Opinion writer

Late last month, the CW announced that it was exploring “a hyper-stylized, gritty adaptation” of Louisa May Alcott’s classic novel “Little Women.” Like many of you, I was perplexed by what this would mean. But I’m at the Television Critics Association press tour, an entire event devoted to giving reporters opportunities to figure out what’s up in the world of TV programming. So when the CW presented a series of panels yesterdays, I decided to take the opportunity to find out what was going on with this potential project.


(Credit: Puffin in Bloom)

“It’s a pitch,” CW president Mark Pedowitz told reporters, emphasizing that the show currently is only an idea and doesn’t even have a script for a pilot episode written (the network would have to cast, shoot and review a pilot before deciding if the show would become an actual TV show). “It’s an attempt to do something different. If it works, great. If it doesn’t, we took a shot. You got to take shots and you’ve got to let creative people do things that might be a different take on something. So we’ll see what happens when the script comes in.”

When I asked for details, Pedowitz directed me to CW executive vice president Thom Sherman, who actually took the pitch for the show from Alexis Jolly and Michael Weatherly, who currently stars on “NCIS.”

“The jumping-off point for the characters are the iconic characters from the book, in archetype, with the names and everything else,” Sherman explained of the pitch. “And you’ll see that they, in terms of their personalities, occupy the same space they occupied in the book. One of the characters is ill, which we come to learn in the pilot — she’s not going to die in the pilot, though. She will live. But that becomes part of the storyline for the series.”

Beyond that, though? Expect lots of differences.

“They come together in the pilot; they actually don’t know each other until the pilot. They’re sort of half sisters of the same father but different mothers,” Sherman said.

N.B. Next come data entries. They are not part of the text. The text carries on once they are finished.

[Interactions and regulation (reference wiring, genes placed by orthology)]
  Grm7 activates Gnai1 group (Gnai1, Gnai3, Gnai2, Gnao1, Gnb1, Gnb2, Gnb3, Gnb4, Gnb5, Gng2, Gng3, Gng4, Gng5, Gng7, Gng8, Gng10, Gng11, Gng14, Gng12, Gng13, Gngt1, Gngt2, 121133917 [GNG10], 121135971 [GNG10], 121143991 [GNG10]).
  Gnai1 group activates Kcnj3.
  Gnai1 group inhibits Adcy1 group (Adcy1, Adcy2, Adcy3, Adcy4, Adcy5, Adcy6, Adcy7, Adcy8, Adcy9) and Cacna1a.
  Adcy1 group activates 3',5'-Cyclic AMP.
  3',5'-Cyclic AMP activates Prkaca/Prkacb.
  Kcnj3 inhibits Cacna1a.
  Lzts3 binds Shank3/Shank1/Shank2.
  Shank3/Shank1/Shank2 binds Homer3/Homer1/Homer2.
  Homer3/Homer1/Homer2 binds Homer3/Homer1/Homer2.
  Homer3/Homer1/Homer2 binds Grm1/Grm5.
  Grm1/Grm5 activates Grin1 group (Grin1, Grin2a, Grin2b, Grin2c, Grin2d, Grin3a, Grin3b), Trpc1, Gnaq and Gnas/101834284 [GNAS].
  Grm1/Grm5 binds Homer3/Homer1/Homer2.
  Grm1/Grm5 binds Ncdn.
  Grin1 group binds Dlg4.
  Dlg4 binds Dlgap1.
  Dlgap1 binds Shank3/Shank1/Shank2.
  Gnas/101834284 [GNAS] activates Adcy1 group.
  Adcy1 group activates L-Glutamine.
  L-Glutamine activates Prkaca/Prkacb.
  Gnaq activates Plcb1 group (Plcb1, Plcb3, Plcb4, Plcb2).
  Plcb1 group activates D-myo-Inositol 1,4,5-trisphosphate and Diacylglycerol.
  Diacylglycerol activates Prkca/Prkcb/Prkcg.
  Prkca/Prkcb/Prkcg activates Pla2g4f group (Pla2g4f, Pla2g4a, Pla2g4e, Pla2g4d, Pla2g4b, 101830126 [PLA2G4]), Pld1/Pld2 and Mapk1/Mapk3.
  D-myo-Inositol 1,4,5-trisphosphate activates Itpr1/Itpr2/Itpr3.
  Homer3/Homer1/Homer2 binds Itpr1/Itpr2/Itpr3.
  Ppp3cc group (Ppp3cc, Ppp3ca, Ppp3cb, Ppp3r2, Ppp3r1) activates Grm1/Grm5.
  L-Glutamate activates Grm5, Grm3, Grm4/Grm8, Grm2/Grm3, Grik1 group (Grik1, Grik2, Grik3, Grik4, Grik5), Gria1 group (Gria1, Gria2, Gria3, Gria4), Grin1 group, Grm1/Grm5, Grm4/Grm6 and Grm7/Grm8.
  Grm2/Grm3 activates Gnai1 group and Grk2/Grk3.
  Grm4/Grm8 activates Gnai1 group.
  Grm2/Grm3 activates Gnai3 group (Gnai1, Gnai3, Gnai2, Gnao1).
  Gnai3 group inhibits Adcy1 group.
  Grm7/Grm8 activates Gnai3 group.
  Grm4/Grm6 activates Gnai3 group.
  Calcium cation activates Prkca/Prkcb/Prkcg.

To a certain extent, that’s in keeping with Mr. March’s absence while he serves in the Civil War, which is a defining element of Alcott’s novel. But to have Mr. March be not just absent but a man who fathered daughters with multiple women and then abandoned them is a step beyond even the license the novelist Geraldine Brooks took with the character in “March,” which tells the story of the character’s war service from his own perspective and suggests strains in his marriage and vows of fidelity.

Then there’s the setting, which moves from Massachusetts to a “bloody, violent” post-apocalyptic Philadelphia.

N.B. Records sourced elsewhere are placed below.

Pathway: Viral life cycle - HIV-1 - Tauraco erythrolophus (red-crested turaco)
KEGG pathway teo03250
Organism: Tauraco erythrolophus (red-crested turaco) (Eukaryotes > Animals > Birds > other Neoaves)
Only part of this genome's gene assignments is listed here.
Class: Genetic Information Processing > Information processing in viruses

[Interactions and regulation (reference wiring, genes placed by orthology)]
- HGS binds TSG101.
- RAN binds XPO1.
- AFF4 binds CDK9, CCNT1/CCNT2, ELL and MLLT1/104383944 [MLLT1_3].
- CDK9 phosphorylates NELFA/NELFB/NELFCD and SUPT4H1.

[Genes]
- CDK9 (104370002): cyclin-dependent kinase 9 [K02211; EC 2.7.11.22, 2.7.11.23]
- PPIA (104370759): peptidyl-prolyl cis-trans isomerase A [K03767; EC 5.2.1.8]
- CXCR4 (104371655): C-X-C chemokine receptor type 4 [K04189]
- CREBBP (104372932): CREB-binding protein [K04498; EC 2.3.1.48]
- EP300 (104377528): LOW QUALITY PROTEIN: histone acetyltransferase p300 [K04498; EC 2.3.1.48]
- KAT2B (104383524): histone acetyltransferase KAT2B [K06062; EC 2.3.1.48]
- CD4 (104376836): T-cell surface glycoprotein CD4 [K06454]
- RAN (104376606): GTP-binding nuclear protein Ran [K07936]
- PIN1 (104377497): peptidyl-prolyl cis-trans isomerase NIMA-interacting 1 [K09578; EC 5.2.1.8]
- MAP1B (104373422): microtubule-associated protein 1 [K10429]
- MAP1A (104382189): microtubule-associated protein 1 [K10429]
- SMARCB1 (104373975): SWI/SNF-related matrix-associated actin-dependent regulator of chromatin subfamily B member 1 [K11648]
- RGPD4 (104379739): LOW QUALITY PROTEIN: E3 SUMO-protein ligase RanBP2-like [K12172; EC 2.3.2.-]
- HGS (104376078): hepatocyte growth factor-regulated tyrosine kinase substrate [K12182]
- TSG101 (104370379): tumor susceptibility gene 101 protein [K12183]
- CHMP4B (104373242): charged multivesicular body protein 4b [K12194]
- CHMP6 (104371834): LOW QUALITY PROTEIN: charged multivesicular body protein 6 [K12195]
- VPS4B (104371252): vacuolar protein sorting-associated protein 4B-like [K12196]
- 104379465: vacuolar protein sorting-associated protein 4B-like [K12196]
- PDCD6IP (104379482): programmed cell death 6-interacting protein [K12200]
- XPO1 (104374638): exportin-1 [K14290]
- CPSF6 (104371003): cleavage and polyadenylation specificity factor subunit 6/7 [K14398]
- MX1 (104380640): interferon-induced GTP-binding protein Mx [K14754]
- SUPT4H1 (104372224): transcription elongation factor SPT4 [K15171]
- NELFA (104377289): negative elongation factor A [K15179]
- NELFB (104380600): negative elongation factor B [K15180]
- NELFCD (104370145): negative elongation factor C/D [K15181]
- ELL (104380185): RNA polymerase II elongation factor ELL [K15183]
- AFF4 (104377335): AF4/FMR2 family member 4 [K15185]
- MLLT1 (104379427): protein ENL [K15187]
- 104383944: protein AF-9-like [K15187]
- CCNT1 (104376422): cyclin T [K15188]
- CCNT2 (104381667): cyclin T [K15188]
- BICD1 (104371143): LOW QUALITY PROTEIN: protein bicaudal D homolog 1 [K18739]
- BICD2 (104380632): protein bicaudal D homolog 2 [K18739]
- SAMHD1 (104378618): deoxynucleoside triphosphate triphosphohydrolase SAMHD1 [K22544; EC 3.1.5.-]
- PSIP1 (104370214): PC4 and SFRS1-interacting protein [K25057]
- SERINC3 (104370520): serine incorporator 3 [K25661]
- FEZ1 (104376471): fasciculation and elongation protein zeta-1-like [K25663]
- MDFIC (104382962): MyoD family inhibitor domain-containing protein [K27688]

“The show itself, we liken itself to ‘Gangs of New York,’ ” Sherman suggested. “There are these factions that are running this city. And in each faction are characters from the book that archetypically occupy those spaces in the book. You’ll recognize the names. The names will be similar, and you’ll go, ‘Oh, that’s Laurie.’ They decide to form their own clan to take back their own power and take back power in the city. They sort of become avenging angels, I think.”

And what about Marmee, a part that Susan Sarandon turned into a feminist icon in the most recent film adaptation of Alcott’s book? No word yet, but Gayle Hirsch, who oversees drama development at the network, promised that “There’s an Aunt March character who we’re still working on developing.”

Both Sherman and Hirsch emphasized their desire to make a show that would resonate with people who are unfamiliar with “Little Women.” Whether they can do that and satisfy fans of Alcott’s immortal novel is very much an open question.